Figure 23 depicts the state-of-energy in the ESS on the summer day. The main contributor for the ESS charging is the power grid and a small amount of RES generation. The most considerable quantities of ESS discharging are reported in the period 10–16 h, contributing to the demand satisfaction, in combination mainly with on-site RES generation.

Figure 24 depicts the state-of-energy in the EV on the summer day. The EV discharge occurs in the first hours of the day, during which the EV, either alone or in combination with the ESS, fully cover the household’s load.

Table 13. Inner temperature of the thermostatic appliances on the summer day (°C).
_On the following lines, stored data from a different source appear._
Column: Table1.XLSX-Table_S3-Unnamed_71
Genes (51): CHMP4A, CSTA, DCP1B, DCTN3, DERL1, EIF1AX, EIF3J, EIF4A3, EPB41, ERCC5, FAM20B, GABARAPL2, GAN, GATAD1, GLMN, GPS1, IARS1, IDUA, IQGAP2, KIFC1, MAP4K4, MAPK1, MCRS1, MRC2, MRPS10, MRPS26, MTCH1, MTFMT, NDUFB6, NDUFV2, NPLOC4, NUTF2, OCRL, PGM3, PIGT, PLCB3, PLD1, PLEKHA5, PSMA7, PSMD2, PSME1, RPL13, RPS4Y1, RTRAF, SERPINB12, SLC30A7, SMARCC1, SPP1, TFB2M, UBE2V1, USP14
Paper: PMC8842519
Source: Rummagene, which extracts columns of genes from supplementary tables. Genes are given as human symbols even where the study used another organism, and not in the table's order.

Column: 12864_2022_Article_8339.nxml--Gene1
Caption: Actually Genion successfully discovered several of them but annotated them as random pairings (Table **3**)  Genion and LongGF gene fusion calls on MCF-7 cell line data released by PacBio. These set of gene fusions are validated either experimentally (EXP) or by short reads sequencing (SRS). # Reads is the number of reads from the data release. Ranks are the order which fusion reported by the tools. Chimeras found by Genion, but identified as random pairing are given RP rank. FiN and ff-igf are the scores computed by genionBCAS3VMP1PICALMDIAPH3NBPF6AK7CCDC170SYAP1RGS17SENP6MATN2EIF3DTTC6AP4B1SULF2
Genes (15): ARFGEF2 BCAS4 ESR1 FOXA1 MYH9 MYO6 PAPOLA POP1 RPS6KB1 RSBN1 SLC25A24 SYTL2 TBL1XR1 TXLNG ZNF217

Column: 12864_2022_Article_8339.nxml--Gene2
Genes (15): AK7 AP4B1 BCAS3 CCDC170 DIAPH3 EIF3D MATN2 NBPF6 PICALM RGS17 SENP6 SULF2 SYAP1 TTC6 VMP1

Column: 12864_2022_Article_8339.nxml--Gene1_1
Genes (8): BCR CBFA2T3 CCDC6 CRTC1 KMT2A PML RUNX1 TMPRSS2

Column: 12864_2022_Article_8339.nxml--Gene2_1
Genes (8): ABL1 ERG GLIS2 MAML2 MLLT3 RARA RET RUNX1T1
Column: mmc2.xlsx-S3_Epi_c0_gene-Table_S3
Genes (964): ABHD17C ABHD2 ABHD3 ABLIM1 ACAP2 ACBD3 ACBD5 ACSL3 ACSL5 ACTB ACTN4 ACTR2 ACTR3 ADAM10 ADAM8 ADAM9 ADAP1 ADAR ADD3 ADGRF1 ADGRG6 ADIPOR1 ADIRF ADSS2 AGO2 AGR2 AGR3 AHNAK AHNAK2 AHR AIDA AK4 AKAP1 AKAP11 AKAP12 AKAP13 AKAP9 AKR1B10 ALCAM ALDH3B1 ALDOC ANG ANKIB1 ANKRD11 ANKRD12 ANKRD36C ANKRD37 ANO1 ANTXR2 ANXA1 ANXA11 ANXA2 ANXA3 AOC1 AP2B1 AP3S1 APLP2 APOL1 APP ARCN1 AREG ARF1 ARFGAP3 ARHGAP18 ARHGAP21 ARHGAP27 ARHGAP32 ARHGAP5 ARHGEF12 ARHGEF35 ARID4B ARL4A ARL6IP5 ARLN ARPC1A ARPC1B ARPC2 ARPC5 ASAP2 ASH1L ASPH ASS1 ATF3 ATL3 ATP1B1 ATP2B4 ATP6AP2 ATP6V0C B2M B3GNT3 B4GALT4 BACE2 BAG3 BAIAP2 BAIAP2L1 BAZ1B BBX BCAS1 BCL2L1 BECN1 BHLHE40 BLCAP BMP4 BMPR2 BNIP3L BPNT2 BROX BSG BTN3A2 BZW1 C19orf12 C19orf33 C1GALT1 C6orf132 CA9 CACYBP CALM1 CALR CALU CAMK2D CAMK2N1 CANT1 CANX CAP1 CAPN2 CAPN5 CAPN8 CAPZA1 CAPZB CAST CAVIN1 CAVIN3 CBX3 CCDC186 CCDC47 CCDC68 CCND1 CCNG2 CCNI CCPG1 CD164 CD2AP CD46 CD55 CD59 CD82 CD99 CDA CDC42 CDC42BPA CDC50B CDCP1 CDH1 CDHR2 CDHR5 CDKN2A CEACAM1 CEACAM5 CEACAM6 CEACAM7 CEBPG CEMIP CEP350 CERS6 CES2 CFB CGN CHML CHMP2B CHMP4C CHORDC1 CHP1 CHPF CIAO2B CIB1 CLCN3 CLDN12 CLDN15 CLDN18 CLIC3 CLIC5 CLINT1 CLSTN1 CLTB CLTC CMBL CMPK1 CMTM6 CNBP COL17A1 COL6A1 COPA CORO2A COXFA4L2 COXFA4L3 CPD CPNE3 CRABP2 CREB3L1 CREBRF CRIP1 CSDE1 CSNK1A1 CSNK2A1 CST3 CST6 CSTB CTBP2 CTNNA1 CTSE CTSZ CTTN CUX1 CXADR CXCL14 CXCL5 CYP2S1 CYP3A5 CYP4F3 CYP51A1 CYRIB DAAM1 DARS1 DBNDD2 DCBLD2 DDR1 DDX6 DDX60 DEK DEPP1 DERL1 DGAT1 DGKH DHCR7 DHRS7 DHRS9 DHX36 DIAPH1 DNAJA4 DNAJB1 DNAJB11 DNAJC1 DNAJC21 DNAJC3 DNM2 DPYSL2 DSC2 DSG2 DSP DST DSTN DUSP6 DYNC1I2 DYNC1LI2 DYNLRB1 DYNLT3 EBP ECM1 EEF1A2 EEF1G EFCAB14 EFHD2 EFNA1 EFNB1 EFNB2 EFR3A EGLN3 EHF EI24 EID1 EIF1AX EIF2AK1 EIF2AK2 EIF2S2 EIF2S3 EIF3A EIF3E EIF3H EIF4A2 EIF5B ELOVL1 EMB EMP1 EMP2 ENDOD1 ENO1 ENO2 EPB41L1 EPCAM EPRS1 EPS8 EPS8L1 ERBB3 ERBIN EREG ERGIC1 ERLEC1 ERO1A ERRFI1 ESRP1 ESYT2 EZR F11R F3 FA2H FAM114A1 FAM120A FAM120AOS FAM13A FAM162A FAM3C FAM91A1 FBXO2 FDPS FER1L6 FERMT1 FGD4 FHL2 FLNB FNBP1L FNDC3B FOS FOXO3 FOXP1 FOXQ1 FSCN1 FTH1 FUT3 FXYD3 FXYD5 G3BP2 GALE GALNT1 GALNT3 GALNT5 GALNT7 GAPDH GATAD1 GCC2 GCNT3 GFPT1 GID8 GIPC1 GJB3 GLG1 GLO1 GNAQ GNAS GNB1 GOLGA4 GOLGB1 GOLM1 GOLM2 GPI GPRC5A GSN GTF2I GUK1 GULP1 H1-0 H1-2 H2AC6 H2BC5 H3-3A HACD2 HACD3 HDAC2 HDLBP HEBP2 HEPH HIGD1A HK2 HLA-A HLA-B HLA-C HM13 HMGB1 HMGCS1 HOOK3 HPGD HSD17B11 HSD17B12 HSP90AA1 HSP90AB1 HSP90B1 HSPA1A HSPA1B HSPA5 HSPA6 HSPA8 HSPD1 HSPH1 HTATIP2 HYOU1 IARS2 ID1 IDI1 IDS IFI27 IFI6 IFNAR1 IFRD1 IFT172 IGF2BP2 IGFBP2 IGFBP4 IK IL13RA1 IL1R2 IL1RAP IL2RG INO80C INPP4B INSIG1 INSR ISG15 ITGA2 ITGA3 ITGA6 ITGB1 ITGB4 ITGB8 ITPR3 ITPRID2 ITPRIPL2 JPT1 JSRP1 JUP KCNK1 KCNK6 KCNN4 KDELR1 KDELR2 KDELR3 KDM5B KDM7A KHDRBS1 KIF5B KLF3 KLF4 KLHL24 KLK10 KLK11 KLK6 KLK7 KLK8 KMT2A KMT2E KPNB1 KRAS KRT16 KRT17 KRT6B KTN1 LAMA3 LAMB3 LAMC2 LASP1 LDAF1 LDHA LEMD1 LGALS3 LGALS3BP LIMS1 LIPH LLGL2 LMAN1 LMAN2 LMO4 LMO7 LNPEP LNPK LPCAT4 LPGAT1 LPIN2 LPP LRATD2 LRP10 LRRC1 LRRC8A LRRFIP1 LSR LTAP1 LY6D LY6E LY6K LYPLA1 MACC1 MACF1 MACROD2 MAD1L1 MAGT1 MAL2 MALL MAP3K13 MAP3K2 MARCKSL1 MBNL2 MBOAT2 MDK MET METTL27 MFGE8 MFSD6 MGAT5 MGLL MIA MIB1 MIDN MIF MIMS2 MINDY2 MISP MKNK2 MLPH MMADHC MMP23B MMP28 MORF4L1 MPZL2 MROH6 MSLN MSMO1 MT-CO1 MT-CO2 MT-ND2 MT-ND4 MT-ND5 MTDH MTIF3 MTPN MUC1 MUC12 MUC13 MUC16 MUC17 MUC20 MUC3A MUC4 MUC5AC MUCL3 MXD1 MXI1 MYEOV MYH14 MYL12A MYO5B MYO6 MYOF N4BP1 N4BP2L2 NAPG NAPRT NBDY NBL1 NBR1 NCKAP1 NDRG1 NDUFB9 NEBL NECTIN4 NEK7 NET1 NFE2L1 NHERF2 NIBAN2 NME2 NMU NPDC1 NPEPPS NPTN NQO1 NR2F6 NRP2 NSD3 NT5C3A NT5E NUCKS1 NUDT4 OAS1 OCIAD2 ONECUT3 OSBPL1A OXR1 P4HA1 P4HA2 P4HB PADI1 PAFAH1B2 PAG1 PAK2 PAM PAQR8 PARD6B PARP14 PARP4 PCDH1 PCDH7 PCMTD1 PDCD6IP PDGFA PDIA3 PDIA4 PDIA6 PDZD8 PERP PGAM1 PGK1 PGM2L1 PHACTR2 PHACTR3 PHF20L1 PHGR1 PHLDA3 PI3 PIAS1 PICALM PITX1 PKIB PKM PKN2 PKP3 PLAAT2 PLAAT3 PLAC8 PLAT PLBD1 PLEC PLEK2 PLEKHA1 PLOD3 PLP2 PLS1 PLS3 PMEPA1 PODXL POF1B POP4 PPCS PPDPF PPFIA1 PPIB PPIG PPL PPP2R5A PPP2R5E PPP3CA PRAP1 PRELID3B PRKCI PRPF40A PRPF6 PRR13 PRR15L PRRC2C PRXL2A PSCA PSMA6 PSMA7 PSMD1 PSORS1C2 PTBP3 PTGDS PTGS2 PTK2 PTK6 PTMA PTP4A2 PTPN12 PTPRF PTTG1IP PYGB QSOX1 RAB11A RAB11FIP1 RAB14 RAB22A RAB25 RAB27B RAB2A RAB3B RAB40B RAB6A RABGAP1L RAC1 RAD21 RAD23A RALA RALBP1 RASSF6 RB1CC1 RBCK1 RBMS1 RBPJ RDH10 REEP3 RESF1 RHOA RHOD RHPN2 RIOK3 RMND5A RNASET2 RND3 RNF103 RNF128 RNF13 RNF141 RNF149 RNF213 RNF39 RNMT ROCK1 RPN1 RPN2 RRAS RRBP1 RSF1 RTN3 RTN4 S100A10 S100A14 S100A16 S100A4 S100A9 S100P SAA1 SAMD9 SAV1 SBDS SC5D SCAMP1 SCAMP2 SCARB2 SCCPDH SCD SCEL SCIN SCP2 SDC1 SDCBP2 SDR16C5 SEC62 SELENOS SEMA3B SEMA3C SEPTIN2 SEPTIN7 SERINC1 SERINC2 SERINC3 SERINC5 SERPINB5 SERPINE2 SERPINH1 SESTD1 SET SFN SFTA2 SGPP2 SH3BGRL2 SH3BGRL3 SH3KBP1 SHROOM3 SINHCAF SKAP2 SLC16A1 SLC16A3 SLC20A1 SLC2A1 SLC35A3 SLC35E1 SLC39A10 SLC39A4 SLC44A1 SLC44A4 SLC50A1 SLC5A3 SLC6A14 SLC6A20 SLC6A8 SLC7A11 SLCO4A1 SLK SLPI SMARCE1 SMIM14 SMIM31 SNCG SNX6 SNX9 SORL1 SOX4 SP100 SPATS2L SPCS2 SPINT2 SPOPL SPRR1B SPRR3 SPTBN1 SPTY2D1 SQLE SRD5A3 SRI SRP72 SRP9 SRPRA SRRM1 SRRM2 SSR3 ST13 ST14 ST3GAL1 STAG2 STARD10 STAU1 STEAP2 STEAP4 STK24 STK39 STS SUCO SUMO2 SUMO3 SUN1 SVIP SYAP1 SYNGR2 SYPL1 SYTL2 TAF7 TAGLN2 TALDO1 TAOK1 TAP1 TAX1BP1 TBL1XR1 TCAF1 TCEA1 TCF7L2 TDP2 TENT5A TFF1 TFF2 TFF3 TFRC TGM2 TGOLN2 THOC2 TIMP1 TIMP2 TJP1 TLE5 TM4SF5 TM9SF2 TM9SF3 TMBIM1 TMBIM4 TMBIM6 TMC5 TMC6 TMCO1 TMED10 TMED3 TMED4 TMED7 TMEM106B TMEM123 TMEM141 TMEM165 TMEM167A TMEM181 TMEM248 TMEM265 TMEM45B TMEM50A TMEM54 TMEM65 TMEM87A TMF1 TMOD3 TMPRSS4 TNFRSF11B TNFRSF21 TNFRSF6B TNNT1 TNRC6B TNS4 TOB1 TOMM20 TOMM6 TOR1AIP2 TOX3 TPD52 TPI1 TPM3 TPM4 TPR TPT1 TRAK1 TRAM1 TRIB3 TRIM29 TRIM31 TRIM56 TSC22D3 TSG101 TSPAN1 TSPAN13 TSPAN3 TTC3 TUBA4A TUBB3 TXNIP U2SURP UACA UBE2Q1 UBE2V1 UBL3 UBXN4 UHMK1 URI1 USP53 VAPA VDAC1 VDAC2 VEGFA VGLL4 VIL1 VILL VPS35 VSIG2 VSIR VSTM2L WASF2 WASL WDR45B WFDC2 WIPF2 WNT7B WSB1 WWP1 XIAP XRCC5 YIPF3 YIPF4 YIPF6 YWHAB YWHAG YWHAZ YY1 ZBTB7A ZC3H15 ZDHHC20 ZFAND2A ZFP36L2 ZG16B ZKSCAN1 ZMYND8 ZNF106 ZNF148 ZNF292 ZNHIT1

Time Period	AC—Home Temperature (°C)	Refrigerator’s Temperature (°C)	Water Heater’s Temperature (°C)
00:00–01:00	20.1	5.4	71.6
01:00–02:00	20.3	6.2	72.4
02:00–03:00	20.3	6.8	72.9
03:00–04:00	20.3	6.9	73.1
04:00–05:00	20.4	5.7	72.4
05:00–06:00	20.4	3.8	72.1
06:00–07:00	20.5	4.0	74.1
07:00–08:00	20.6	2.3	74.1
08:00–09:00	20.8	3.1	74.6
09:00–10:00	21.2	2.6	74.6
10:00–11:00	21.7	2.3	74.4
11:00–12:00	21.8	2.6	73.4
12:00–13:00	21.5	3.2	72.4
13:00–14:00	21.7	3.8	71.4
14:00–15:00	21.7	3.9	70.4
15:00–16:00	21.3	4.9	69.6
16:00–17:00	21.5	5.7	71.6
17:00–18:00	21.7	5.1	71.4
18:00–19:00	21.3	6.1	70.4
19:00–20:00	21.7	7.1	69.4
20:00–21:00	21.6	6.6	68.4
21:00–22:00	21.0	7.4	67.4
22:00–23:00	21.5	7.7	66.6
23:00–00:00	21.8	7.0	67.1

summarizes the evolution of the inside house (AC), refrigerator, and water heater’s temperatures during the whole summer day. The most striking difference with the winter day is the noticeable increase in the inside home temperature, ranging from 0.4 °C at 00:00 to 4 °C at 14:00.

6. Conclusions

A generic optimization framework for optimal smart home’s load dispatch is presented in this work under the presence of an energy storage system, electric vehicle, renewable energy generation system, and interaction with the grid. The model is formulated as a MILP model, and the model’s objective concerns the minimization of the total net daily cost of the system, employing an intra-hourly time step. The model determines the optimal energy mix on the supply side (generation allocation and energy exchanges with the power grid), the operation of flexibility providers (ESS and EV), and the smart home’s appliances’ optimal load dispatch on the demand side. The model outputs highlight the synergies between the supply and demand side towards more efficient energy resources’ utilization and higher cost savings. The renewables’ availability factors significantly influence the appliances’ demand scheduling and the allocation of renewables-based generation. The fact that energy exchanges with the grid are constrained to at most one direction in each period has as a consequence the increased RES availability to lead to decreased direct utilization of that generation and increased energy sales to the power grid. This deficit is covered by more intense utilization of the ESS and EV flexibilities. In addition, the incorporation of a constraint regarding the amount of peak load leads to a demand levels between 1.61 and 7.46 kW in both cases, among which the thermostatic loads comprise the largest consumers. In the absence of that constraint, the objective function value can be significantly improved, also resulting in a different demand scheduling mix. Future expansions of the methodology will regard the model extension into a multi-energy system in order to meet the electrical, cooling, and heating demands of end-users, and the application of the proposed modeling approach at a neighborhood and/or urban level, also considering various Distribution System Operator (DSO) topologies.